I first considered getting off Substack a few months ago, when this letter made the rounds. The gist of the letter is as follows: Substack permits white supremacists to run paid newsletters on their platform and collects a cut of the revenue. The signatories/reposters to the “Substackers Against Nazis” letter asked that the company remove white supremacist newsletters from its site.
I should note that this wasn’t just a matter of Substack hosting white supremacists and passively collecting their share of subscription fees. There was active promotion going on as well, most notably when co-founder Hamish McKenzie hosted the unambiguously racist writer Richard Hanania on his podcast.
After initially resisting the “Substackers Against Nazis” demands, Substack eventually made some lukewarm, placatory motions, including banning a few of the most obvious offenders (Hanania is still on the site). They hemorrhaged a few major publications, but things generally quieted down.
I stayed on Substack. Most large online platforms are overrun with amateur race scientists these days, and Substack did not look to me like an especially dramatic outlier. Plus, I was already transitioning off Twitter — a far, far worse offender than Substack these days — and I had a little bit of fatigue from all the shuffling around looking for a morally unimpeachable place to post. Lastly, I didn’t feel especially complicit in whatever Substack management was up to: I run a free newsletter with a modest subscriber base, so Hamish McKenzie’s cut of my $0 in annual subscription revenue was $0.
What finally prompted my decision to leave was Substack’s evolution from a newsletter platform into a social network. First came Notes, Substack’s photocopy of a photocopy of Twitter. Then Substack started encouraging users to “follow” writers through their Substack account instead of subscribing to their actual newsletters.
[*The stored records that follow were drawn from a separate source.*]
C14orf118
Homo sapiens, Enrichr library BioPlex 2017

Set type: proteins that physically interact with the named protein or belong to its complex
Resource: http://bioplex.hms.harvard.edu/

Genes (11):
- SERPINB8 (serpin family B member 8)
- PLBD1 (phospholipase B domain containing 1)
- POF1B (POF1B actin binding protein)
- SERPINB2 (serpin family B member 2)
- CDSN (corneodesmosin)
- CSNK2A2 (casein kinase 2 alpha 2)
- TYMP (thymidine phosphorylase)
- CSNK2A1 (casein kinase 2 alpha 1)
- A2ML1 (alpha-2-macroglobulin like 1)
- JUP (junction plakoglobin)
- NEFH (neurofilament heavy chain)
Transcription factor: NFATC3 (nuclear factor of activated T cells 3)
Species: Homo sapiens
Database: ChEA3 tissue library, ovary
Content: genes co-expressed with the factor in samples of this tissue

Co-expressed genes (300):
H3P6, IST1, CTCF, AP1G1, PSME3IP1, CNOT1, CMTM4, BLOC1S5-TXNDC5, MAPK1IP1L, UTP4, DDX10, ATXN1L, LAP3P2, ARCN1, NACA3P, KPNA6, ATF7, CBX5, RIBC2, RHOA, SNW1, CASP2, RPL7P12, PSMF1, SCAMP2,
TPM3, PSMA2P3, H3P16, EMSY, TEAD1, UBE2J1, FBXO7, PDPR, EEF1A1P14, SMAP1, EFCAB14, MBIP, EEF1A1P6, YWHAE, BBX, CKLF, ARHGAP32, CMAHP, TARDBP, HMGN2, C2orf15, RP11-85G20.2, SPEN, RPL23AP97, ADAT1,
EIF4EP3, RP11-677N16.1, SPTLC2, ZNF135, SERTAD2, CS, PRDM2, RP11-486G15.1, NUCKS1, LYRM2, VTI1B, BAG5, WNK1, SEC31A, RPL5P32, PRPF8, GTF3C4, SLC25A17, DCAF16, NXF1, BBOF1, CDH1, SPCS2P4, RPL15P3, GGPS1,
STAU1, RP11-762I7.5, EEF1A1P26, PLP2, EIF4G2, NUDT3, RP11-713C19.2, H3-3B, AC069063.2, BCLAF1, PTPN2P1, HNRNPF, FAM120B, EEF1A1P36, LUZP1, SSR1, EZR, APEX2, MNAT1, NAE1, EIF4BP9, LSM12, IGKJ4, TXNP5, RP11-12A20.10,
CCNI, WDR33, DET1, BBOX1, AC011242.5, IGKJ2, RNF39, CLEC4D, BAG4, HMCES, CEP104, SRPRA, CLIC4P3, ANKRD40, TNPO3, IGLJ3, PARP2, IGKV3-20, PTPN13, SYNCRIP, TMA16, MAPRE2, NGDN, RP1-241P17.4, IGKJ5,
HNRNPR, SEMA3D, MICOS10P3, RNMT, VPS35, SLX4IP, AF196972.4, PIAS1, CBR4, BEND4, RP11-83M16.3, TAF12, BTBD3, KRT8P49, RARS2, OR10J6P, ARID5B, APEX1, ALKBH3, RCOR1, RP11-64K7.1, FKBP1AP2, DDX19B, EEF1GP6, CTD-2073O6.1,
ACTB, RP3-323K23.3, RPL21P44, RAMAC, DNAJC19P9, ACSM6, RPS6P22, EIF2S1, TRIM58, CIAPIN1, MTND6P18, CYB5B, RP11-468E2.6, AL772307.1, PSME3, IGLJ2, ATP5PF, IGKJ3, GPBP1, RP11-351I24.3, RP11-54I5.1, SFTPA2, MTCP1, IGHJ3, UBE2V1,
LARP1B, RP11-537I16.2, YTHDF2, CSNK2A2, RP3-467N11.2, ARLN, SAYSD1, CFAP20, TCF24, RP11-420J11.1, CTD-2287O16.1, DLGAP5, RP11-561N12.8, CSNK2A1, NOL7, RP5-875O13.7, RP11-267J23.1, PIP4K2C, RPS10P16, OFD1, YIPF6, RPL7AP8, KCTD9P2, RABIF, RTCB,
DPAGT1, ORC3, TMEM39A, IGLV3-32, PHAF1, GOLGB1, RP11-452D2.1, PPP3CA, RP11-187C18.4, RPA2, NPM1P38, S100A10, S100A11, JKAMPP1, GLULP4, PRELID1P2, IGKV3D-7, CD24P4, MED14, BROX, IGLC2, TMBIM6, IGKV7-3, NUP93, PDCL3,
SST, HAT1, AC090453.1, RCAN3, AGK, IGHV3-74, OR4A45P, LSM6, POLDIP3, LARP4B, RP11-193H5.7, RPL36AP15, IQCK, IGLV2-5, CTB-162E12.1, CTNND1, HSF2, ALDOA, TCP10L2, HNRNPUL1, AC018804.6, RP11-1035H13.3, YBX2P1, HSP90AA1, PSMB2,
UBA52P6, EZH2, RP1-140J1.4, TACC1, CLOCK, AC233755.2, KCNA1, RP11-34P1.2, RP11-641D5.1, GNG5, RP13-130D24.1, DAAM1, NOAZFP, IGLV2-14, CALU, NDUFC2-KCTD14, ZIM3, RPL41P2, RPL36AP21, OSCP1, RP11-123J14.4, TPI1, MAPRE1, RP11-831F12.3, RPL9P3,
NBDY, ABCF2, METTL18, SNTB2, ILF2, USP7, NKX2-1, PATL1, ZNF571, AC013410.1, KRT18P47, TMA16P1, RPL3P2, VTA1, CDK2, DEFA10P, VDAC2, USP10, RP11-204C16.4, TAF9B, TRAF6, IGLV3-17, AC002543.2, ADNP, CRNKL1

In effect, the “follow” feature turns Substack from an open newsletter platform into something more like a walled garden. When last I checked, about 1/7th of the people who read my newsletter were followers instead of subscribers, meaning they could only access my writing through their Substack accounts; none of my posts were going directly to their inbox.
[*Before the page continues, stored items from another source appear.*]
Organism: Homo sapiens
Source: ChEA3 tissue library, hematopoietic
Content: genes co-expressed with the factor in samples of this tissue

Co-expressed genes (300):
CSPG4P13, RP11-611O2.6, CELF4, RP11-548K12.10, ZNF688, LMO3, MTHFD2P1, CSNK1A1P3, OTOF, HINT2P1, CHST5, GPR85, GABBR2, GCM1, KLLN, RP11-404K5.3, AC008686.1, BCDIN3D, PPM1N, PRELID1P3, EMX2, RP11-93O17.2, CACNA1A, SDC3, LIPH,
TRIM72, RP11-96J15.2, RP11-113I24.1, SLC25A48, RP5-1193P9.4, PDGFA, LRP2, HMGN1P14, GRIA4, AC005034.2, CTD-2542C24.2, EMP2, KRTAP22-2, RP11-457I16.4, RPS3AP46, TFAP2C, ANKS1B, RPS27P29, RP11-1081K18.1, PDCD6IPP2, OR2T6, CTRB1, RP11-210L7.1, GRAMD4P6, NOVA1,
RP11-513D4.3, RP11-19N8.6, PLA2G12AP2, CFAP251, ZNF568, RP11-586K12.5, OR2G3, RP1-62D2.4, PCDHB1, ALG14, SPATA4, RP11-484M3.5, MTND1P1, CTD-2062F14.2, RP11-56L13.4, AC073465.2, KCNMB4, MAGEB4, CNKSR2, SYT5, AC004386.3, XTBD1P3, SFI1, EFR3B, AC006445.1,
RBM22P7, FTLP18, PHKBP2, RP11-326A19.2, FABP2, RP11-344E13.1, RP11-226F19.1, CAMK2B, MSX1, RP11-627K11.5, FXYD6P3, AC005042.1, AC006499.9, AC007322.5, AC008622.1, AC008641.1, AC011380.1, AC012363.1, AC016734.1, AC018902.1, AC022210.1, AC026449.1, AC055866.1, AC069499.1, AC073130.2,
AC091304.1, AC098784.1, AC104581.1, AC105009.1, AC126407.1, AL049872.1, AL138751.1, AL158839.1, AL356135.1, AP001888.1, CR759815.1, CR847794.1, CT476828.15, CT476828.7, CT476828.8, CTD-2031P19.4, GU182354.5, GU182358.3, HCG19P, IGHD1-1, IGHD1-14, IGHD1-20, IGHD1-26, IGHD1-7, IGHD1OR15-1A,
IGHD1OR15-1B, IGHD2-21, IGHD4-11, IGHD4-17, IGHD4-23, IGHD4-4, IGHD4OR15-4A, IGHD4OR15-4B, IGHD5-12, IGHD5-18, IGHD5-24, IGHD5-5, IGHD5OR15-5A, IGHD5OR15-5B, IGHD6-13, IGHD6-19, IGHD6-25, IGHD6-6, IGHD7-27, IGHV1OR16-2, IGHVIII-22-2, KRT18P53, NMTRS-TGA3-1, RP1-66C13.2, RP11-145M9.2,
RP11-157B13.10, RP11-23E10.5, RP11-324E6.8, RP11-395E19.5, RP11-432M8.4, RP11-435I10.6, RP11-467N20.8, RP11-552E4.4, RP6-166C19.17, RP6-166C19.18, RP6-166C19.20, RP6-166C19.23, RPL41P5, TRBD1, TRDD1, TRDD2, TRDD3, TSPY16P, USP9YP22, USP9YP24, WI2-1043J20.1, RP11-529J17.5, GS1-388B5.8, IGHVII-62-1, RP11-17E15.1,
AC087651.1, TSPY21P, RP11-483E23.12, RP11-536P16.11, CH17-184J24.5, AC063956.1, AC063956.2, AC087499.8, CTD-2057D4.2, RP11-507A3.1, CT47A6, RP13-177J6.1, RP13-177J6.2, TRAPPC2P9, RP11-105L10.1, RP1-37N7.7, ELOCP13, CTD-2579N5.4, RP11-42I10.3, TSPY18P, TSPY19P, RP11-485B17.12, AC006335.10, CYP3A137P, KRTAP9-11P,
RP5-1193P9.2, GU182354.3, DUX4L12, CH17-223I5.7, AC010154.2, RP4-608O15.3, RP11-790L1.3, RP11-1236K1.11, KRTAP5-14P, AL135842.1, RP11-492L8.1, AP000351.4, RP11-153F5.2, CTB-147N14.7, PRAMEF28P, KSR1P1, RP6-166C19.12, RP6-166C19.13, RP6-166C19.15, RP6-166C19.16, RP6-166C19.19, RP6-166C19.21, RP11-564H18.1, REXO1L4P, RPS27AP14,
RP1-202I21.3, RP11-568A7.1, RP11-932O9.3, SLC25A1P2, RP5-1014O16.9, RP11-160K17.1, AC137527.2, RP1-232L24.5, GU182353.5, RP11-373F14.2, ELOCP5, RP11-657G5.2, RP11-167H9.1, AC010655.1, GU182355.5, ELOCP4, AC009947.2, RP11-1437A8.7, RP11-23E10.7, RP5-901A4.5, RP1-138A5.2, RP11-726G23.8, CTD-2194M22.1, RP11-354K4.1, RP1-209B9.2,
RP11-700E23.3, AGPAT5P1, AC007557.5, RP11-75A5.1, USP9YP8, RP11-144A16.4, GU182352.6, ADGRE4P, RP11-450H5.4, RP11-521D12.4, RP1-107N3.2, RP11-475F14.1, CELF5, RP11-468N14.8, OR9G2P, RP11-14J16.1, CTC-457E21.7, AC007274.5, MTCO3P46, AC009518.3, RP3-393B19.1, RP11-148O7.2, TRIM60P10Y, RP13-359K18.1, RP11-121C1.1,
RP11-51L5.1, ELOCP17, RP11-37O16.8, ZNF877P, IGHVIII-25-1, TAAR7P, WBP1LP5, RCC2P2, MEF2AP1, HLA-DQB3, AC009121.1, RP4-667H12.4, CRPP1, HMGN1P34, ELOCP11, ELOCP16, CTD-2331H12.9, RP11-510N19.3, MTND5P22, MRPS17P3, DEFB117, RPS29P26, AC007274.2, RP5-1021I20.7, ELOCP10

Transcription factor: TBR1 (T-box brain transcription factor 1)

That rankled me. The benefit of writing a newsletter instead of, say, a Facebook post is that your writing goes directly to people’s emails accounts, no matter which platform hosts those accounts. So if you want to move your writing somewhere else, you can take all your readers with you. Sending your writing straight to email also means that your writing doesn’t show up in some sort of social feed right alongside white supremacist content.
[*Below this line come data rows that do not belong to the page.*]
Organism: Homo sapiens
Source: MSigDB 2026.2.Hs, GO biological process

Members (72):
- RETN (resistin)
- BMPR1B (bone morphogenetic protein receptor type 1B)
- QSOX2 (quiescin sulfhydryl oxidase 2)
- CCDC182 (coiled-coil domain containing 182)
- EIF2B2 (eukaryotic translation initiation factor 2B subunit beta)
- NRIP1 (nuclear receptor interacting protein 1)
- RAC1 (Rac family small GTPase 1)
- VEGFA (vascular endothelial growth factor A)
- PTPRN (protein tyrosine phosphatase receptor type N)
- LHFPL2 (LHFPL tetraspan subfamily member 2)
- ZFPM2 (zinc finger protein, FOG family member 2)
- CYP19A1 (cytochrome P450 family 19 subfamily A member 1)
- AMHR2 (anti-Mullerian hormone receptor type 2)
- ROBO2 (roundabout guidance receptor 2)
- LHB (luteinizing hormone subunit beta)
- ZFP42 (ZFP42 zinc finger protein)
- NOTCH1 (notch receptor 1)
- MMP19 (matrix metallopeptidase 19)
- AMH (anti-Mullerian hormone)
- INHBA (inhibin subunit beta A)
- NUP107 (nucleoporin 107)
- LHX1 (LIM homeobox 1)
- INSR (insulin receptor)
- CASP2 (caspase 2)
- NR5A1 (nuclear receptor subfamily 5 group A member 1)
- CGA (glycoprotein hormones, alpha polypeptide)
- KIT (KIT proto-oncogene, receptor tyrosine kinase)
- INHBB (inhibin subunit beta B)
- KITLG (KIT ligand)
- GNAS (GNAS complex locus)
- SRD5A1 (steroid 5 alpha-reductase 1)
- SLIT3 (slit guidance ligand 3)
- CTNNA1 (catenin alpha 1)
- EIF2B5 (eukaryotic translation initiation factor 2B subunit epsilon)
- MMP2 (matrix metallopeptidase 2)
- IRF2BPL (interferon regulatory factor 2 binding protein like)
- CEBPB (CCAAT enhancer binding protein beta)
- FSHR (follicle stimulating hormone receptor)
- NPR2 (natriuretic peptide receptor 2)
- FSHB (follicle stimulating hormone subunit beta)
- SMAD4 (SMAD family member 4)
- GDF9 (growth differentiation factor 9)
- ADCYAP1R1 (ADCYAP receptor type I)
- SLIT2 (slit guidance ligand 2)
- TNFAIP6 (TNF alpha induced protein 6)
- TBX3 (T-box transcription factor 3)
- LHCGR (luteinizing hormone/choriogonadotropin receptor)
- NR5A2 (nuclear receptor subfamily 5 group A member 2)
- CASP3 (caspase 3)
- IDH1 (isocitrate dehydrogenase (NADP(+)) 1)
- SRD5A2 (steroid 5 alpha-reductase 2)
- SOD1 (superoxide dismutase 1)
- EIF2B4 (eukaryotic translation initiation factor 2B subunit delta)
- NR2F2 (nuclear receptor subfamily 2 group F member 2)
- HYAL3 (hyaluronidase 3)
- LSM14B (LSM family member 14B)
- EREG (epiregulin)
- MMP14 (matrix metallopeptidase 14)
- RBP4 (retinol binding protein 4)
- ANG (angiogenin)
- NPPC (natriuretic peptide C)
- ZNF830 (zinc finger protein 830)
- STRA6 (signaling receptor and transporter of retinol STRA6)
- ZP3 (zona pellucida glycoprotein 3)
- WT1 (WT1 transcription factor)
- PDGFRA (platelet derived growth factor receptor alpha)
- LRP2 (LDL receptor related protein 2)
- LEP (leptin)
- INHA (inhibin subunit alpha)
- AKAP8 (A-kinase anchoring protein 8)
- TACR3 (tachykinin receptor 3)
- FOXL2 (forkhead box L2)

Set: GOBP_FEMALE_SEX_DIFFERENTIATION
female sex differentiation
Exact source: GO:0046660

So after procrastinating for a little bit, I decided it was time to move. I wasn’t thrilled about having to find a new host, design a new page, etc., but that was just laziness on my part. The truth is, I have relatively few subscribers — 722 at the time of the move — and none of you are giving me money (which is fine, I love you all anyway). This is my hobby, not my job. Insofar as there’s a cost to moving, it’s just a couple hours of my time.
I don’t begrudge anyone’s decision to keep their newsletter on Substack. I was on the fence until I noticed a significant uptick in the number of non-subscribing followers; I should leave, I figured, before I got truly mired in the walled garden. My decision isn’t part of any sort of organized boycott. And a lot of writers I respect do this for a living and made a different decision, in part because the cost of leaving Substack would now be considerably higher for them.
So anyway, here we are. Thanks for bearing with me; I acknowledge that the “Why I Left [Social Platform]” genre is incredibly tedious, and I solemnly vow never to write another entry in it again.